The bottom line here is that the officer disregarded the school’s open-track policy. He said he “didn’t take the time to look at the sign right in front of the gate” and he didn’t investigate Mr. Rand’s reasons for being at the track. Under these circumstances, we find no error in the trial court’s decision not to give the officer’s sloppy work a Fourth Amendment pass.
III.
The law and evidence support the trial court’s decision to apply the exclusionary rule. The trial court’s order granting Mr. Rand’s motion to suppress is AFFIRMED.
JAY, J., CONCURS; KELSEY, J., DISSENTS WITH OPINION.. Contrary to the claim in the dissenting opinion, there was no evidence that the school posted "No Trespassing” signs anywhere on campus, much less near the track. The only signs posted on the fence were the signs that restricted access during school hours, between 7 a.m, and 4 p.m. At one point, defense counsel referred to these signs as "trespassing signs,” but they did not restrict Mr, Rand’s use of the track at night, just as the State admitted at the suppression hearing.
. The hearing transcript includes the following questions and answers:
Defense counsel: "You, upon making contact with [Mr. Rand], take him into custody for trespassing without incident, correct?”
Officer: "Yes, ma’am.”
Defense counsel: “With no investigation, correct?”
Officer: "Correct.”
. In contrast, the officer testified that the school locked other gates on the property and, in particular, blocked access to the classroom area of campus from the track.

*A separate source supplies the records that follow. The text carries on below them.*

RNA polymerase II regulatory region sequence-specific DNA binding (GO:0000977)
Caenorhabditis elegans, WormEnrichr library Coexpression Predicted GO Molecular Function 2018

Set type: genes predicted for the term from their co-expression with genes already linked to it

Genes (133):
pros-1 alg-1 ttyh-1 unc-73 nsy-4 scpl-3 F47G4.4 ceh-48 ceh-30 let-19 mls-2 ugt-57 lit-1 syd-2 unc-5 ldb-1 ceh-34 unc-30 B0198.3 rhgf-2 mig-15 hmg-1.2 plr-1 his-41 grdn-1
mig-2 fox-1 nab-1 let-526 cpd-2 mec-8 pmk-3 unc-115 ceh-37 dep-1 ttx-1 aptf-1 syg-2 madd-2 C17H11.6 gldi-4 cwn-2 exc-9 twf-2 daf-19 rgs-1 ptrn-1 lim-4 daf-3 W03F9.4
T05A7.11 ceh-31 sfrp-1 W05H12.2 pat-9 syd-9 inx-12 lin-39 cwn-1 eya-1 mps-2 rrc-1 hda-11 F14B4.1 rabr-1 lgl-1 jmjd-3.1 sup-12 ric-19 marc-4 T04G9.4 osg-1 epc-1 dpy-27 pha-4
alr-1 mig-10 ces-1 ceh-27 egl-38 bbs-1 cst-1 atf-6 efn-2 rab-28 syd-1 hlh-6 pag-3 sym-2 dma-1 dct-1 dlg-1 ugt-50 dyf-18 dsh-1 aat-3 rga-2 myrf-2 ceh-22 ptp-3
ags-3 sor-1 fax-1 wts-1 egl-46 snf-1 egl-30 ebax-1 cest-17 aqp-2 magi-1 elt-6 nhr-25 lin-17 mig-1 hst-3.2 elt-3 goa-1 ceh-20 unc-86 lgc-20 zfp-1 unc-129 unc-3 atf-2
cfz-2 hbl-1 exc-7 nsy-1 osm-5 bro-1 Y67D8C.9 asd-2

. Mr. Rand and his fiancé worked irregular hours in their respective jobs; he as a taxi driver and she as a night manager at Whata-burger. Mr. Rand often documented his workouts with pictures and Facebook postings updating his miles, times, and other details of “getting the miles in,” which are part of the record. Walking the track wasn’t a new thing for Mr. Rand. He’d exercised at school district tracks without incident for about a year before his arrest after recommitting himself to getting back in shape. He’d lost weight, from 193 pounds down to 168. And in one notable entry made almost a year before his arrest, Mr. Rand posted that ”[t]he track at the high-*665school close to the public 7 am,” which mirrors the time posted on the fence at the school track in this case.
. The trial court may also have discounted the principal's purported policy because 4 p.m. is a very early hour to lock down a middle school campus. Lots happens on a typical school campus after school hours — teachers grade papers until late in the afternoon, students attend athletic, arts, and club events, parents pick up their students, PTA and other meetings take place, etc. And it simply isn’t credible that the principal wanted the officer to arrest the people he found on campus after school.